Source data:

=======

Photorespiration

Organism: Brassica rapa
Source: Plant Reactome R-BRA-1119312; GO: photorespiration (GO:0009853)

Inferred computationally, by protein orthology, from the curated rice pathway; names of forms and residue numbers follow that pathway's proteins.

Parent pathway: Metabolism and regulation

Steps (the source gives no order; links and order are inferred where one step's product is used by another):

Step 1: glycolate+O2 -> glyoxylate+H2O2
Inputs: glycolate
Outputs: glyoxylate
Location: peroxisomal matrix
Catalyst: Homologues of Glycolate oxidase, (S)-2-hydroxy-acid oxidase activity (EC 1.1.3.15)
Where:
  Homologues of Glycolate oxidase = any of A03p040980.1_BraROA, A05p044880.1_BraROA, A01p051350.1_BraROA, A01p051360.1_BraROA, A03p040990.1_BraROA
Followed by: step 4, step 2

Step 2: serine+glyoxylate -> glycine+hydroxypyruvate
Inputs: L-Ser + glyoxylate
Outputs: hydroxypyruvate + Gly
Location: peroxisomal matrix
Catalyst: Homologues of SGAT, L-serine:glyoxylate transaminase activity (EC 2.6.1.45)
Where:
  L-Ser = L-serine
  hydroxypyruvate = 3-hydroxypyruvic acid
  Gly = glycine
  Homologues of SGAT = any of A09p011450.1_BraROA, A03p048050.1_BraROA
Followed by: step 3

Step 3: hydroxypyruvate+NADH -> glycerate+NAD+
Inputs: hydroxypyruvate + NADH
Outputs: glycerate + NAD+
Location: peroxisomal matrix
Catalyst: Homologues of HPR, hydroxypyruvate reductase (NADH) activity (EC 1.1.1.29)
Where:
  glycerate = D-glyceric acid
  Homologues of HPR = any of A07g507620.1_BraROA, A07p039320.1_BraROA

Step 4: glyoxylate+glutamate -> glycine+alpha-ketoglutarate
Inputs: L-Glu + glyoxylate
Outputs: Gly + 2OG
Location: peroxisomal matrix
Catalyst: Homologues of GGAT, glycine:2-oxoglutarate transaminase activity (EC 2.6.1.4)
Where:
  L-Glu = L-glutamic acid
  2OG = 2-oxoglutarate(2-)
  Homologues of GGAT = any of A07p044020.1_BraROA, A07g505230.1_BraROA, A03g504730.1_BraROA, A09p053410.1_BraROA, A08p036570.1_BraROA

Step 5: D-ribulose-1,5-bisphosphate+O2 -> 2-phosphoglycolate+3-phosphoglycerate
Inputs: D-ribulose-1,5-bisphosphate + O2
Outputs: 2-phosphoglycolate + 3PG
Location: chloroplast
Catalyst: RuBisCO, ribulose-bisphosphate carboxylase activity (EC 4.1.1.39)
Where:
  D-ribulose-1,5-bisphosphate = D-ribose 1,5-bisphosphate
  2-phosphoglycolate = 2-phosphoglycolic acid
  3PG = 3-phosphonato-D-glycerate(3-)
  RuBisCO = complex of Homologues of rbcS, Ghost homologue of rbcL
  Homologues of rbcS = any of A04p015300.1_BraROA, A04p015380.1_BraROA, A04p020480.1_BraROA, A04p015280.1_BraROA, A02p020690.1_BraROA, A02p020720.1_BraROA, A07p025590.1_BraROA
Followed by: step 6

Step 6: 2-phosphoglycolate+H2O -> glycolate+phosphate
Inputs: 2-phosphoglycolate + H2O
Outputs: glycolate + phosphate
Location: chloroplast
Catalyst: A09p027280.1_BraROA, phosphoglycolate phosphatase activity (EC 3.1.3.18)
Where:
  glycolate = glycolic acid

Step 7: glycine+5,10-CH2-THF -> serine+THF
Inputs: Gly + 5,10-methylene-THF
Outputs: L-Ser + THF
Location: mitochondrial matrix
Where:
  5,10-methylene-THF = (6R)-5,10-methylenetetrahydrofolate(2-)
  THF = (6S)-5,6,7,8-tetrahydrofolate(2-)
Followed by: step 8

Step 8: glycine+NAD+THF -> 5,10-ch2-THF+CO2+NH3+NADH
Inputs: Gly + NAD+ + THF
Outputs: 5,10-methylene-THF + CO2 + NADH + NH3
Location: mitochondrial matrix
Catalyst: GDC, glycine dehydrogenase (decarboxylating) activity (EC 1.4.4.2)
Where:
  GDC = complex of GDC-H, Homologues of 2-oxoglutarate dehydrogenase, A01p005480.1_BraROA, Homologues of GDC-T
  GDC-H = any of A03g502640.1_BraROA, Homologues of GDC-H
  Homologues of GDC-H = any of A05p011900.1_BraROA, A09p043710.1_BraROA, A08p013540.1_BraROA
  Homologues of 2-oxoglutarate dehydrogenase = any of A06p005570.1_BraROA, A05p042200.1_BraROA
  Homologues of GDC-T = any of A08p041830.1_BraROA, A09p078180.1_BraROA
Followed by: step 7

Step 9: glycerate+ATP -> 3-phosphoglycerate+ADP
Inputs: glycerate + ATP
Outputs: ADP + 3PG
Location: chloroplast

Participating genes (31): A01p005480.1_BraROA, A01p051350.1_BraROA, A01p051360.1_BraROA, A02p020690.1_BraROA, A02p020720.1_BraROA, A03g502640.1_BraROA, A03g504730.1_BraROA, A03p040980.1_BraROA, A03p040990.1_BraROA, A03p048050.1_BraROA, A04p015280.1_BraROA, A04p015300.1_BraROA, A04p015380.1_BraROA, A04p020480.1_BraROA, A05p011900.1_BraROA, A05p042200.1_BraROA, A05p044880.1_BraROA, A06p005570.1_BraROA, A07g505230.1_BraROA, A07g507620.1_BraROA, A07p025590.1_BraROA, A07p039320.1_BraROA, A07p044020.1_BraROA, A08p013540.1_BraROA, A08p036570.1_BraROA, A08p041830.1_BraROA, A09p011450.1_BraROA, A09p027280.1_BraROA, A09p043710.1_BraROA, A09p053410.1_BraROA, A09p078180.1_BraROA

=======

# EXERCISE INSTRUCTIONS
Write out the line containing "Outputs: ADP + 3PG" and every line after it through the end of the entries. Keep each one exactly as it is, and add nothing.

# SOLUTION FOR THIS EXERCISE
Outputs: ADP + 3PG
Location: chloroplast

Participating genes (31): A01p005480.1_BraROA, A01p051350.1_BraROA, A01p051360.1_BraROA, A02p020690.1_BraROA, A02p020720.1_BraROA, A03g502640.1_BraROA, A03g504730.1_BraROA, A03p040980.1_BraROA, A03p040990.1_BraROA, A03p048050.1_BraROA, A04p015280.1_BraROA, A04p015300.1_BraROA, A04p015380.1_BraROA, A04p020480.1_BraROA, A05p011900.1_BraROA, A05p042200.1_BraROA, A05p044880.1_BraROA, A06p005570.1_BraROA, A07g505230.1_BraROA, A07g507620.1_BraROA, A07p025590.1_BraROA, A07p039320.1_BraROA, A07p044020.1_BraROA, A08p013540.1_BraROA, A08p036570.1_BraROA, A08p041830.1_BraROA, A09p011450.1_BraROA, A09p027280.1_BraROA, A09p043710.1_BraROA, A09p053410.1_BraROA, A09p078180.1_BraROA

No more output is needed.